Regardless of the fatigue all of us are feeling and the prospects of a vaccine arriving sometime next year, the COVID-19 pandemic is far from over as more than 1,000 cases are still being reported every day.
Today, while some people have dropped their guard—taking off their masks and face shields in public or failing to maintain a safe distance from others—more than 8,400 Filipinos have died since the pandemic began—and more than 430,000 have been infected by the coronavirus.
Nobody is more acutely aware of this than our front-line health workers, who are regularly extolled as heroes, but who we have discovered, are not treated as such.
Nurses are planning to stage a protest Friday at the Philippine Heart Center to call for the timely payment of salaries and benefits of government health workers, just a week after employees of the Philippine General Hospital (PGH) staged a demonstration to call for the same.
The Filipino Nurses United (FNU) says there has been no improvement in their situation in the past months, which is why they need to speak out.
Since the start of the pandemic, various groups have expressed dismay about the treatment of health workers in both government and private hospitals. Besides being at risk for COVID-19, nurses and other health workers have reportedly complained of salary delays.

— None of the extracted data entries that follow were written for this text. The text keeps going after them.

1-tetradecanoyl-sn-glycerol 3-phosphate O-acyltransferase (n-C14:0) | 1-tetradecanoyl-sn-glycerol 3-phosphate + Myristoyl-ACP (n-C14:0ACP) => Acyl carrier protein + 1,2-ditetradecanoyl-sn-glycerol 3-phosphate | cytosol | 2.3.1.51 | WP_017040430.1 or WP_017041079.1 | -
CDP-diacylglycerol synthetase (n-C14:0) | CTP + H+ + 1,2-ditetradecanoyl-sn-glycerol 3-phosphate => CDP-1,2-ditetradecanoylglycerol + Diphosphate | cytosol | 2.7.7.41 | WP_017035069.1 | -
Phosphatidylglycerol synthase (n-C14:0) | CDP-1,2-ditetradecanoylglycerol + Glycerol 3-phosphate => CMP + H+ + Phosphatidylglycerophosphate (ditetradecanoyl, n-C14:0) | cytosol | - | WP_017033559.1 | -
Phosphatidylglycerol phosphate phosphatase (n-C14:0) | H2O + Phosphatidylglycerophosphate (ditetradecanoyl, n-C14:0) => Phosphatidylglycerol (ditetradecanoyl, n-C14:0) + Phosphate | cytosol | - | WP_017035060.1 or WP_017039206.1 | -
Phosphatidylserine syntase (n-C14:0) | CDP-1,2-ditetradecanoylglycerol + L-Serine => CMP + H+ + Phosphatidylserine (ditetradecanoyl, n-C14:0) | cytosol | - | WP_017040702.1 | -
Phosphatidylserine decarboxylase (n-C14:0) | H+ + Phosphatidylserine (ditetradecanoyl, n-C14:0) => CO2 + Phosphatidylethanolamine (ditetradecanoyl, n-C14:0) | cytosol | - | WP_017035391.1 | -
Phosphatidate phosphatase (n-C14:0) | H2O + 1,2-ditetradecanoyl-sn-glycerol 3-phosphate => 1,2-Diacyl-sn-glycerol (ditetradecanoyl, n-C14:0) + Phosphate | cytosol | - | WP_017039206.1 | -
Diacylglycerol kinase (n-C14:0) | 1,2-Diacyl-sn-glycerol (ditetradecanoyl, n-C14:0) + ATP => ADP + H+ + 1,2-ditetradecanoyl-sn-glycerol 3-phosphate | cytosol | - | WP_017027856.1 | -
Acylphosphatase (C14:0) | H2O + Tetradecanoyl-phosphate (n-C14:0) => 2 H+ + Phosphate + Tetradecanoate (n-C14:0) | cytosol | - | WP_017041224.1 | -
Acyl-(acyl carrier protein):phosphate acyltransferase (C14:1) | H+ + Phosphate + Cis-tetradec-7-enoyl-[acyl-carrier protein] (n-C14:1) => Acyl carrier protein + Tetradecanoyl-phosphate (n-C14:1) | cytosol | - | WP_005595964.1 and WP_017034058.1 | -
Acyl-phosphate:glycerol-3-phosphate acyltransferase (C14:1) | Glycerol 3-phosphate + Tetradecanoyl-phosphate (n-C14:1) => 1-tetradec-7-enoyl-sn-glycerol 3-phosphate + H+ + Phosphate | cytosol | - | WP_017035161.1 | -
1-tetradec-7-enoyl-sn-glycerol 3-phosphate O-acyltransferase (n-C14:1) | 1-tetradec-7-enoyl-sn-glycerol 3-phosphate + Cis-tetradec-7-enoyl-[acyl-carrier protein] (n-C14:1) => Acyl carrier protein + 1,2-ditetradec-7-enoyl-sn-glycerol 3-phosphate | cytosol | 2.3.1.51 | WP_017040430.1 or WP_017041079.1 | -
CDP-diacylglycerol synthetase (n-C14:1) | CTP + H+ + 1,2-ditetradec-7-enoyl-sn-glycerol 3-phosphate => CDP-1,2-ditetradec-7-enoylglycerol + Diphosphate | cytosol | 2.7.7.41 | WP_017035069.1 | -
Phosphatidylglycerol synthase (n-C14:1) | CDP-1,2-ditetradec-7-enoylglycerol + Glycerol 3-phosphate => CMP + H+ + Phosphatidylglycerophosphate (ditetradec-7-enoyl, n-C14:1) | cytosol | - | WP_017033559.1 | -
Phosphatidylglycerol phosphate phosphatase (n-C14:1) | H2O + Phosphatidylglycerophosphate (ditetradec-7-enoyl, n-C14:1) => Phosphatidylglycerol (ditetradec-7-enoyl, n-C14:1) + Phosphate | cytosol | - | WP_017035060.1 or WP_017039206.1 | -
Phosphatidylserine syntase (n-C14:1) | CDP-1,2-ditetradec-7-enoylglycerol + L-Serine => CMP + H+ + Phosphatidylserine (ditetradec-7-enoyl, n-C14:1) | cytosol | - | WP_017040702.1 | -
Phosphatidylserine decarboxylase (n-C14:1) | H+ + Phosphatidylserine (ditetradec-7-enoyl, n-C14:1) => CO2 + Phosphatidylethanolamine (ditetradec-7-enoyl, n-C14:1) | cytosol | - | WP_017035391.1 | -
Phosphatidate phosphatase (n-C14:1) | H2O + 1,2-ditetradec-7-enoyl-sn-glycerol 3-phosphate => 1,2-Diacyl-sn-glycerol (ditetradec-7-enoyl, n-C14:1) + Phosphate | cytosol | - | WP_017039206.1 | -
Diacylglycerol kinase (n-C14:1) | 1,2-Diacyl-sn-glycerol (ditetradec-7-enoyl, n-C14:1) + ATP => ADP + H+ + 1,2-ditetradec-7-enoyl-sn-glycerol 3-phosphate | cytosol | - | WP_017027856.1 | -
Modules complete in this genome:
- Valine/isoleucine biosynthesis, pyruvate => valine / 2-oxobutanoate => isoleucine (M00019)
- Riboflavin biosynthesis, plants and bacteria, GTP => riboflavin/FMN/FAD (M00125)
- C10-C20 isoprenoid biosynthesis, bacteria (M00364)
- C10-C20 isoprenoid biosynthesis, archaea (M00365)
- Histidine biosynthesis, PRPP => histidine (M00026)
- Ornithine biosynthesis, glutamate => ornithine (M00028)
- Methionine degradation (M00035)
- De novo purine biosynthesis, PRPP + glutamine => IMP (M00048)
- Adenine ribonucleotide biosynthesis, IMP => ADP,ATP (M00049)
- Guanine ribonucleotide biosynthesis, IMP => GDP,GTP (M00050)
- Pyrimidine ribonucleotide biosynthesis, UMP => UDP/UTP,CDP/CTP (M00052)
- beta-Oxidation, acyl-CoA synthesis (M00086)
- GABA biosynthesis, eukaryotes, putrescine => GABA (M00135)
- Glucuronate degradation, glucuronate => pyruvate + glyceraldehyde-3P (M00061)
- Cysteine biosynthesis, homocysteine + serine => cysteine (M00338)
- NADH:quinone oxidoreductase, prokaryotes (M00144)
- Citrate cycle, first carbon oxidation, oxaloacetate => 2-oxoglutarate (M00010)
- Citrate cycle, second carbon oxidation, 2-oxoglutarate => oxaloacetate (M00011)
- Glycolysis, core module involving three-carbon compounds (M00002)
- Gluconeogenesis, oxaloacetate => fructose-6P (M00003)
- Pentose phosphate pathway (Pentose phosphate cycle) (M00004)
- PRPP biosynthesis, ribose-5P => PRPP (M00005)
- Pentose phosphate pathway, oxidative phase, glucose-6P => ribulose-5P (M00006)
- Glycolysis (Embden-Meyerhof pathway), glucose => pyruvate (M00001)
- NAD biosynthesis, aspartate => quinolinate => NAD (M00115)
- Pantothenate biosynthesis, valine/L-aspartate => pantothenate (M00119)
- Pentose phosphate pathway, non-oxidative phase, fructose-6P => ribose-5P (M00007)
- Citrate cycle (TCA cycle, Krebs cycle) (M00009)
- Proline biosynthesis, glutamate => proline (M00015)
- Lysine biosynthesis, succinyl-DAP pathway, aspartate => lysine (M00016)
- Threonine biosynthesis, aspartate => homoserine => threonine (M00018)
- Coenzyme A biosynthesis, pantothenate => CoA (M00120)
- Biotin biosynthesis, pimeloyl-ACP/CoA => biotin (M00123)
- C5 isoprenoid biosynthesis, non-mevalonate pathway (M00096)
- Lycopene biosynthesis, geranylgeranyl-PP => lycopene (M00097)
- Cytochrome bc1 complex respiratory unit (M00151)
- Cytochrome c oxidase, prokaryotes (M00155)
- UDP-Glc biosynthesis, Glc => UDP-Glc (M00549)
- Glycine cleavage system (M00621)
- Galactose degradation, Leloir pathway, galactose => alpha-D-glucose-1P (M00632)
- UDP-Gal biosynthesis, Gal => UDP-Gal (M00554)
- Isoleucine biosynthesis, threonine => 2-oxobutanoate => isoleucine (M00570)
- F-type ATPase, prokaryotes and chloroplasts (M00157)
- Phosphate acetyltransferase-acetate kinase pathway, acetyl-CoA => acetate (M00579)
- Leucine biosynthesis, 2-oxoisovalerate => 2-oxoisocaproate (M00432)
- CAM (Crassulacean acid metabolism), dark (M00168)
- Pyruvate oxidation, pyruvate => acetyl-CoA (M00307)
- Phosphatidylethanolamine (PE) biosynthesis, PA => PS => PE (M00093)
- Arginine biosynthesis, ornithine => arginine (M00844)
- Siroheme biosynthesis, glutamyl-tRNA => siroheme (M00846)
- Glycogen biosynthesis, glucose-1P => glycogen/starch (M00854)
- Lipoic acid biosynthesis, plants and bacteria, octanoyl-ACP => dihydrolipoyl-E2/H (M00881)
- Proline degradation, proline => glutamate (M00970)
- Proline metabolism (M00972)
- Heme biosynthesis, bacteria, glutamyl-tRNA => coproporphyrin III => heme (M00926)
- Pyridoxal phosphate biosynthesis, R5P + glyceraldehyde-3P + glutamine => pyridoxal-P (M00916)
- Menaquinone biosynthesis, futalosine pathway (M00930)
- Ornithine-ammonia cycle (M00978)
- GDP-Man biosynthesis, Fru-6P => GDP-Man (M01000)
Thiamine metabolism in Staphylococcus aureus subsp aureus M899
Subsystem of AGORA2 Staphylococcus aureus subsp aureus M899, a genome-scale metabolic model of Staphylococcus aureus subsp aureus M899, version 2.01. It holds 9 reactions and 9 genes.

- Adenylyl-[ThiS protein] + S-sulfanylcysteine-[IscS protein] + Nicotinamide adenine dinucleotide phosphate - reduced <-> AMP + HS-[IscS protein] + Nicotinamide adenine dinucleotide phosphate + Thiocarboxy-[ThiS protein] in the cytosol. tRNA uracil 4-sulfurtransferase, encoded by 585159.3.1782_21.peg.
- ATP + L-cysteine + 1-deoxy-D-xylulose 5-phosphate + L-tyrosine -> 4-Hydroxy-benzyl alcohol + 4-Methyl-5-(2-phosphoethyl)-thiazole + L-alanine + AMP + Carbon dioxide + Water + proton + Diphosphate in the cytosol. thiazole phosphate synthesis, encoded by unknown gene and SAWG_RS13685 and unknown genes.
- 2-Methyl-4-amino-5-hydroxymethylpyrimidine diphosphate + 4-Methyl-5-(2-phosphoethyl)-thiazole + proton -> Diphosphate + Thiamin monophosphate in the cytosol. thiamine-phosphate diphosphorylase (EC 2.5.1.3), encoded by SAWG_RS16250.
- 2-Methyl-4-amino-5-hydroxymethylpyrimidine diphosphate + 4-Methyl-5-[2-(phosphonooxy)ethyl]-1,3-thiazole-2-carboxylate + 2 proton <-> Carbon dioxide + Diphosphate + Thiamin monophosphate in the cytosol. Thiamine-phosphate diphosphorylase, encoded by 585159.3.2188_5.peg.
- ATP + Thiamin -> AMP + proton + Thiamine diphosphate in the cytosol. Thiamin Pyrophosphokinase (Ec 2.7.6.2), encoded by SAWG_RS11615.
- Water + Thiamin -> 4-Amino-5-hydroxymethyl-2-methylpyrimidine + 4-Methyl-5-(2-hydroxyethyl)-thiazole + proton in the cytosol. thiaminase (EC 3.5.99.2), encoded by SAWG_RS16265.
- 4-Amino-5-hydroxymethyl-2-methylpyrimidine + ATP -> 4-Amino-2-methyl-5-phosphomethylpyrimidine + ADP + proton in the cytosol. hydroxymethylpyrimidine kinase (ATP) (EC 2.7.1.49), encoded by SAWG_RS16260.
- 4-Amino-2-methyl-5-phosphomethylpyrimidine + ATP -> 2-Methyl-4-amino-5-hydroxymethylpyrimidine diphosphate + ADP in the cytosol. phosphomethylpyrimidine kinase (EC 2.7.4.7), encoded by 585159.3.2190_18.peg.
- 4-Methyl-5-(2-hydroxyethyl)-thiazole + ATP -> 4-Methyl-5-(2-phosphoethyl)-thiazole + ADP + proton in the cytosol. hydroxyethylthiazole kinase (EC 2.7.1.50), encoded by SAWG_RS16255.

Genes: SAWG_RS16255, SAWG_RS16260, 585159.3.2190_18.peg, 585159.3.1782_21.peg, SAWG_RS13685, SAWG_RS11615, SAWG_RS16265, SAWG_RS16250, 585159.3.2188_5.peg
One subsystem of Path2Models BMID000000141253, a genome-scale metabolic model of Sodalis glossinidius (strain morsitans): 19 reactions and 16 genes.
The model assigns no subsystems; reactions are grouped by the KEGG pathway of their KEGG reaction. Arrows are two-way because the pipeline did not curate directions.

reaction | equation | compartment | EC | gene rule | PMID
protoheme IX farnesyltransferase | H2O + heme b + Farnesyl diphosphate ⇌ diphosphate(3-) + ferroheme o | intracellular | 2.5.1.- | SG0663 | -
L-glutamate:tRNA(Glu) ligase (AMP-forming) | ATP + L-glutamate + tRNA(Glu) ⇌ diphosphate(3-) + AMP + L-glutamyl-tRNA(Glu) | intracellular | 6.1.1.17, 6.1.1.24 | SG1676 | -
L-glutamate-semialdehyde: NADP+ oxidoreductase(L-glutamyl-tRNA(Glu)-forming) | H(+) + NADPH + L-glutamyl-tRNA(Glu) ⇌ (S)-4-amino-5-oxopentanoic acid zwitterion + NADP(+) + tRNA(Glu) | intracellular | 1.2.1.70 | SG1877 | -
(S)-4-Amino-5-oxopentanoate 4,5-aminomutase | 5-aminolevulinate ⇌ (S)-4-amino-5-oxopentanoic acid zwitterion | intracellular | 5.4.3.8 | SG0500 | -
protoheme ferro-lyase (protoporphyrin-forming) | 2 H(+) + heme b ⇌ Fe(2+) + Protoporphyrin | intracellular | 4.99.1.1 | SG0694 | -
Fe(II):oxygen oxidoreductase | 4 H(+) + 4 Fe(2+) + dioxygen ⇌ 4 Fe(3+) + 2 H2O | intracellular | 1.16.3.1 | SG1275 | -
S-Adenosyl-L-methionine:uroporphyrin-III C-methyltransferase | H(+) + 2 H(+) + siroheme ⇌ Fe(2+) + sirohydrochlorin | intracellular | 4.99.1.4 | SG0520 | -
S-Adenosyl-L-methionine:uroporphyrin-III C-methyltransferase | H(+) + NADH(2-) + sirohydrochlorin ⇌ NAD(+) + dihydrosirohydrochlorin | intracellular | 1.3.1.76, 2.1.1.107 | SG0520 | -
S-adenosyl-L-methionine:uroporphyrin-III C-methyltransferase | H(+) + 2 S-adenosyl-L-homocysteine + dihydrosirohydrochlorin ⇌ 2 S-adenosyl-L-methionine + uroporphyrinogen III(8-) | intracellular | 2.1.1.107 | SG0520 or SG2368 | -
coproporphyrinogen-III:S-adenosyl-L-methionine oxidoreductase(decarboxylating) | 2 CO(2) + 2 5'-deoxyadenosine + protoporphyrinogen(2-) + 2 L-methionine zwitterion ⇌ 2 S-adenosyl-L-methionine + coproporphyrinogen III(4-) | intracellular | 1.3.99.22 | SG2032 or SG1712 | -
Coproporphyrinogen:oxygen oxidoreductase(decarboxylating) | 2 H(+) + dioxygen + coproporphyrinogen III(4-) ⇌ 2 CO(2) + 2 H2O + protoporphyrinogen(2-) | intracellular | 1.3.3.3 | SG1712 or SG2032 | -
Uroporphyrinogen-III carboxy-lyase | 4 H(+) + uroporphyrinogen III(8-) ⇌ 4 CO(2) + coproporphyrinogen III(4-) | intracellular | 4.1.1.37 | SG0138 | -
Uroporphyrinogen I carboxy-lyase | 4 H(+) + uroporphyrinogen I ⇌ 4 CO(2) + coproporphyrinogen I | intracellular | 4.1.1.37 | SG0138 | -
protoporphyrinogen IX:menaquinone oxidoreductase | Protoporphyrin + 3 Menaquinol ⇌ protoporphyrinogen(2-) + 3 Menaquinone | intracellular | 1.3.5.3 | SG0121 | -
protoporphyrinogen-IX:oxygen oxidoreductase | 3 hydrogen peroxide + Protoporphyrin ⇌ protoporphyrinogen(2-) + 3 dioxygen | intracellular | 1.3.3.4 | SG0121 | -
Hydroxymethylbilane hydro-lyase(cyclizing) | H2O + uroporphyrinogen III(8-) ⇌ preuroporphyrinogen(8-) | intracellular | 4.2.1.75 | SG2367 | -
porphobilinogen:(4-[2-carboxyethyl]-3-[carboxymethyl]pyrrol-2-yl)methyltransferase (hydrolysing) | H2O + 4 porphobilinogen(1-) ⇌ 4 NH4(+) + preuroporphyrinogen(8-) | intracellular | 2.5.1.61, 4.2.1.24, 4.3.1.8 | SG2366 | -
NADH:cob(III)alamine oxidoreductase | H(+) + 2 H2O + NAD(+) + 2 cob(II)alamin ⇌ 2 H(+) + NADH(2-) + 2 hydroxocobalamin | intracellular | 1.16.1.3 | SG0117 | -
5-aminolevulinate hydro-lyase (adding 5-aminolevulinate and cyclizing; porphobilinogen-forming) | H(+) + 2 H2O + porphobilinogen(1-) ⇌ 2 5-aminolevulinate | intracellular | 4.2.1.24 | SG1529 | -

Genes: SG2032, SG1712, SG0117, SG0663, SG0694, SG1275, SG0138, SG2367, SG0520, SG2368, SG2366, SG1529, SG0500, SG1877, SG1676, SG0121

Subsystem: Porphyrin and chlorophyll metabolism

The PGH health workers who protested last week said they have not received their hazard pay and special risk allowance (SRA) for the last six months.
The Department of Health says the budget should come from the University of the Philippines PGH, but PGH officials say they have no savings to pay the allowances.
Karen Faurillo of the All UP Workers Union says PGH was already in dire need of funds before the pandemic, and it was disappointing to see that the national government was passing the responsibility on to the hospital.
Someone needs to be held accountable for the delay of our COVID hazard pay and SRA, Faurillo says.
“These government agencies have all the resources and power to implement the mandated salaries and benefits for health workers, and yet they become culprits in exploiting the front-line health workers,” says FNU national president Maristela Abenojar.
Robert Mendoza, national president of the Alliance of Health Workers, says more than 16,000 health workers who have yet to receive their COVID hazard pay.
He also questions the government policy of giving COVID hazard pay only to those working inside the COVID ward of hospitals because all hospital employees are exposed to the risk of COVID-19 and should therefore receive hazard pay.
The Department of Health says it takes the issue of delayed salaries “very seriously” and understands how health workers might be demoralized.
Its spokesperson on the COVID-19 pandemic says the department would investigate the complaints at once and come up with a solution, because it values our health care workers.
Sadly, the department has not matched its actions to its words. Efforts to deal with the deadly pandemic have been plagued from the start by delays in the implementation of special laws that provide benefits to health workers.
We need to do better by our health workers. In putting their lives on the line for us, they deserve more than finger pointing and excuses.